Zero use of Camp David

“He routinely shows up at those properties such as Mar-a-Lago in Florida and more recently at his New Jersey compound. It’s all at public expense. The public is paying large sums for him to be flown there,” he says.

Sitting Presidents normally conduct business outside the White House at the presidential getaway, Camp David, in Maryland, which is about 100km from Washington D.C.

“What President Trump is doing is not something that Presidents of either party would have engaged in, in the past, nor is it something that any of the other Republican candidates for President would have done had they won. It’s something that Vice President Mike Pence won’t do,” he says.

Support base backing the President

Professor Siegel questions whether he is indeed getting away with it.

“We will know in 2018 during the mid-term elections and we’ll know a lot more after 2020. His base doesn’t seem to mind at all; in fact, they view it as just part of ‘shaking things up’ even as President Trump has populated the White House with family members and his cabinet with an unprecedented number of billionaires, unlike any other President. We’re going to see how much he gets away with. So far he has had very few legislative successes. His popularity upon taking office was the lowest of any President in decades and typically the honeymoon is at the beginning,” he says.

Professor Siegel says President Trump is getting away with it in the sense that he hasn’t been impeached, convicted and removed from office, but impeachment is unlikely for the time being when congressional Republicans want to get certain laws passed.

The President recently bypassed the White House correspondents’ dinner in favour of conducting a campaign rally in Pennsylvania, another breach of tradition.

The requirement for impeachment

Richard Nixon resigned before being impeached.

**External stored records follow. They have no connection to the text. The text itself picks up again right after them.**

* UMP <=> Uracil. UMP + H2O <=> Uracil + D-Ribose 5-phosphate (R12955, EC 3.2.2.10). Catalysed by pyrimidine/purine-5'-nucleotide nucleosidase: VV93_v1c08210.
* Riboflavin <=> FMN. FMN + H2O <=> Riboflavin + Orthophosphate (R00548, EC 3.1.3.102). Catalysed by FMN hydrolase / 5-amino-6-(5-phospho-D-ribitylamino)uracil phosphatase: VV93_v1c00800, VV93_v1c16410.
* Thiamin diphosphate <=> Thiamin monophosphate. Thiamin diphosphate + H2O <=> Thiamin monophosphate + Orthophosphate (R00615, EC 3.6.1.-). Catalysed by ribosome biogenesis GTPase / thiamine phosphate phosphatase: VV93_v1c28060, VV93_v1c30800.
* Thiamin diphosphate <=> Thiamin triphosphate. Thiamin diphosphate + ADP <=> Thiamin triphosphate + AMP (R11319, EC 2.7.4.3). Catalysed by adenylate kinase: adk.
* Inositol 1-phosphate <=> myo-Inositol. Inositol 1-phosphate + H2O <=> myo-Inositol + Orthophosphate (R01185, EC 3.1.3.25). Catalysed by myo-inositol-1(or 4)-monophosphatase: VV93_v1c06980.
* Menaquinone <=> Menaquinol. Menaquinone + H+ + NADH <=> Menaquinol + NAD+ (R02964, EC 1.6.5.2). Catalysed by NAD(P)H dehydrogenase (quinone): VV93_v1c22350, VV93_v1c45190.
* 2-Polyprenyl-6-methoxyphenol <=> 2-Polyprenyl-6-methoxy-1,4-benzoquinone. 2-Polyprenyl-6-methoxyphenol + Oxygen <=> 2-Polyprenyl-6-methoxy-1,4-benzoquinone + H2O (R08773, EC 1.14.13.-). Catalysed by 2-octaprenyl-6-methoxyphenol hydroxylase: VV93_v1c25540.
* 2-Polyprenyl-6-methoxy-1,4-benzoquinone <=> 2-Polyprenyl-3-methyl-6-methoxy-1,4-benzoquinone. 2-Polyprenyl-6-methoxy-1,4-benzoquinone + S-Adenosyl-L-methionine <=> 2-Polyprenyl-3-methyl-6-methoxy-1,4-benzoquinone + S-Adenosyl-L-homocysteine (R08774). Catalysed by demethylmenaquinone methyltransferase / 2-methoxy-6-polyprenyl-1,4-benzoquinol methylase: ubiE.
* 2-Polyprenyl-3-methyl-6-methoxy-1,4-benzoquinone <=> 2-Polyprenyl-3-methyl-5-hydroxy-6-methoxy-1,4-benzoquinone. 2-Polyprenyl-3-methyl-6-methoxy-1,4-benzoquinone + Reduced acceptor + Oxygen <=> 2-Polyprenyl-3-methyl-5-hydroxy-6-methoxy-1,4-benzoquinone + Acceptor + H2O (R08775, EC 1.14.13.-). Catalysed by 3-demethoxyubiquinol 3-hydroxylase: VV93_v1c08550.
* Links Ubiquinol and Ubiquinone. 2 Ubiquinol + Oxygen + 4 H+ <=> 2 Ubiquinone + 2 H2O + 4 H+ (R11325, EC 7.1.1.7). Catalysed by cytochrome bd ubiquinol oxidase subunit I: VV93_v1c19930; cytochrome bd ubiquinol oxidase subunit II: VV93_v1c19920.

Bill Clinton was impeached but not convicted as it requires a two thirds vote in the senate, so the threshold is high in order to remove a President.

The constitutional standard for impeachment is conviction of Treason, Bribery or other high Crimes and Misdemeanors.

“There’s a lot of uncertainty and debate about exactly what that means. It’s clear that it is broader than criminally unlawful conduct. The Constitution makes it a political crime: the House impeaches and the Senate tries. So it’s the political branches, the Congress that both brings the charges as prosecutor and adjudicates as judge and jury. It’s beyond simply the kind of illegality or criminality that courts would typically handle,” he says.

He says it has to be much more than mere policy disagreement because it takes two thirds of each house of Congress to override a presidential veto and yet it takes only a majority in the House to impeach a sitting president.

“Is he likely to be impeached now? No. If the House turns over and the Democrats win the mid-terms in 2018, it becomes more likely. If President Trump’s popularity sinks lower and the Republicans realise they’re better off without him going into 2020, then it becomes more possible,” he says.

Professor Siegel says he is less concerned about the Republicans doing it (impeachment) than the Democrats because part of what he wants to see is ways in which the United States can act more like New Zealand by taking norms and conventions more seriously and putting aside partisan politics.

“I’m more concerned about Democrats impeaching him, but at the same time the conduct we are talking about is extraordinary by historical standards and what I would focus on most is his pushing of the normative limits. Putting aside conflict of interest laws or the Emoluments Clause of the Constitution, he has breached norms in a way no one else in American politics has in recent memory. It’s the blurring of the lines between public service and private corruption, and also the incessant lying,” he says.

In further developments, on Wednesday, President Donald Trump fired the FBI director, James Comey, who was leading an investigation into whether Russia meddled with the 2016 Presidential election on behalf of Mr Trump and as to whether Mr Trump’s campaign colluded in that effort.